When I was younger sex was not something that was talked about in my life. There were so many other things going on. The sex talk kind of fell to the wayside. My mother focused more on talking to her children about entering the right type of relationship. Newly divorced and left to raise four children on her own, she wanted her daughters to avoid the mistakes of her past. She instilled in us the belief that a relationship. A real loving relationship had to be based on more then just the physical. Its foundation had to be equal parts friendship, loyalty, honesty, and kindness.

The physical part. Sex has the ability to mask things. It usually flips a switch where the girl or guy stop trying to get to know each other and they drown in the pleasure of each others touch. Most female children are raised to view their sexuality as something that grants men all of the power. Allowing a man who is not your husband into your bed is shameful. Except it isn’t, at least not in my mind. The decision to share that part of yourself with others is something I would recommend approaching with thoughtful care, but is not intrinsically bad.

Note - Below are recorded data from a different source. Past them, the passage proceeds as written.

# CCAR2 (cell cycle and apoptosis regulator 2)

Organism: Homo sapiens
Source: PhosphoSitePlus regulatory sites

Modified sites with a known effect (4):
- K112 acetylation: AVPWNAVkVQTLSNQ | domain S1-like | function: molecular association, regulation | process: apoptosis, induced; transcription, inhibited | protein binding: SIRT1 (disrupted) | PMID 23892437; 24126058
- K215 acetylation: GGEPWGAkKPRHDLP | function: molecular association, regulation; intracellular localization | process: apoptosis, induced; transcription, inhibited | protein binding: SIRT1 (disrupted) | PMID 23892437; 24126058
- T454 phosphorylation: AAEAAPPtQEAQGET | domain DBC1 | function: molecular association, regulation; activity, inhibited | protein binding: SIRT1 (induced) | note: inhibits SIRT1 | PMID 25361978
- K591 sumoylation: TKEEEAIkEEVVKEP | function: molecular association, regulation | process: apoptosis, induced | protein binding: p53 (induced) | note: sensitizes lens epithelial cells to oxidative stress-induced apoptosis;  p53 overexpression overrides the effect of DBC1 absence in promoting oxidative stress-induced apoptosis | PMID 37683133

Protein type: Apoptosis; Mitochondrial; Nuclear receptor co-regulator; RNA-binding; Tumor suppressor
UniProt: Q8N163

My decision to wait was not grounded in my religious background or pressed upon me by my parents. I am not frigid. I am stimulated by the touch of those I find attractive. Waiting was a decision reached by my own observations of the relationships around me. The healthy ones and the not so healthy ones. One of the things that I realized is that goals are important. Setting them and recognizing your strengths and weaknesses can be the deciding factor of whether or not your relationship works. This is harder to do when you have this person that makes your heart race. Your legs quiver. And your lips tingle.

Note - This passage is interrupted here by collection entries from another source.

iAM_Pk459: Fatty acid synthesis
Organism: Plasmodium knowlesi strain H
1 reaction and 5 genes.
The model file names no subsystems; reactions are grouped by the subsystem or pathway that their identifiers have in BiGG, VMH, KEGG or MetaCyc.

reaction | equation | compartment | EC | gene rule | PMID
Butyrate Coenzyme A Ligase | ATP + CoA + Decanoate (n-C10:0) => AMP + Decanoyl-CoA (n-C10:0CoA) + Diphosphate | cytosol | - | PKNH_0405800 or PKNH_1007700 or PKNH_1130800 or PKNH_1458600 or PKNH_1144300 | -

Genes: PKNH_0405800, PKNH_1007700, PKNH_1130800, PKNH_1458600, PKNH_1144300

Lust is a drug and if you have an addictive personality you can drown in it. Or to be a little more accurate you can drown in the wrong person. Abstaining does add a strain to a romantic relationship. It can make things awkward. People get frustrated but even in the frustration things are learned. Does this person get angry when they are denied something? Are they understanding? Are they willing to think about your needs and respect a decision they may not like?

Sex is a three-letter word with multiple meanings and a heavy weight. It opens doors and locks others. For some sex means everything and for others it means nothing. It is just this thing that happens when the mood hits you and holds no other significance. This is why I believe goals are important.

Ask yourself:

1. What do you want?

A. Be honest. If a relationship is not what you want then say it. If it is, then
move on to question two.

2. What are the qualities you value in others? In a partner?

A. Family
B. Social standing
C. Ambition
D. Religion

3.What can you live with and what can you live without?

A. The deal breakers

I. Single father (Widow)
II. Single father (Baby Mothers/Ex-wife)
III. Extreme Flirt
IV. Extreme Gamer

4. Can you compromise? Do you need someone who does?

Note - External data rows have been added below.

# APOBEC3B
Organism: Homo sapiens
Identifier: Q9UH17
Protein name: DNA dC->dU-editing enzyme APOBEC-3B

Regulation collected from pathway and interaction resources:
1. PRKACA (cAMP-dependent protein kinase catalytic subunit alpha) inhibits APOBEC3B [PhosphoSite, SIGNOR; PMID 31165764]
2. hsa-miR-138-5p targets the mRNA of APOBEC3B [miRTarBase; PMID 34704004]
3. Phosphorylation at Thr214 by PRKACA [PhosphoSite, SIGNOR; PMID 31165764]

Intercellular roles and location: intracellular
# hsa-miR-10a-5p

Organism: Homo sapiens
Source: DIANA-TarBase

Experimentally supported targets (107):
NDUFA1, ZBTB18, ZFP36L1, NOL4L, ACTG1, CYFIP1, RPRD1A, PRMT2IP, SSR3, LEPROT, MME, NFIC, IGSF1, CDK6, RALBP1, STAB1, ALDH1A2, FNIP2, PCBP2, TRAPPC12, CTSD, SCARB2, RNF213, NR1D1, AGBL2,
TRIB1, SP1, AKAP13, ATP5PB, MCF2L2, UVSSA, FASN, JUN, IQCB1, RRP1B, CADM1, PPM1G, CLCC1, SNX4, NOP2, ERLIN1, NEDD4L, SPTAN1, MDM2, SPIRE1, ANKRD13A, NOS2, MED1, APRT, CNOT9,
POLR2H, LRRC3, PTPN9, NOB1, EEA1, TNS3, FYRD1, CRY2, BCL2L11, KMT5B, TSEN34, TAPBP, PABPC1, RORA, RIC3, MEDAG, ZNF275, PSMD13, RLIM, CREB1, PLA2G4F, TRIQK, NF2, EXTL3, SF3A3,
ATXN7, HSPA8, MTF2, ESRP2, USP11, UBE2C, PTGS2, NCOA1, ZNF460, TPP2, SERPINE1, TPM4, THUMPD1, DST, ZNF281, RASA2, BLOC1S5, CTNND1, POLR2A, RUNDC3B, ATF4, MOB1A, CTSB, FNDC3B, LSS,
MED12, RIOK3, SLC45A4, H3-3B, KLF11, NAA60, IGBP1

5. Do you want someone who will treat you like a Queen without expecting you
to open your legs?

6. Do you want the person you have sex with to be the one you embark on the
road of marriage with?

A. Marriage is not a permanent thing. Divorce happens. But it something in
which two people are agreeing to bind themselves to each other
financially, and physically. They are splintering symbolically from the
families created by their parents to create a fragile ecosystem of their
own.

My decision to what in this world of “Netflix and Chill” was based off of the goals I set for myself. I am not expecting to meet the perfect mate. But I am expecting to meet the man who views sex with the same seriousness I do. Who understands, if not agrees, that sexual chemistry while supremely important is not what makes or breaks a lasting relationship. Compatibility in personality, interest and a willingness to devote ourselves into weaving a bond that will not rot even when the sex stops. The hair thins and turns greys. My breast sag and his balls drops.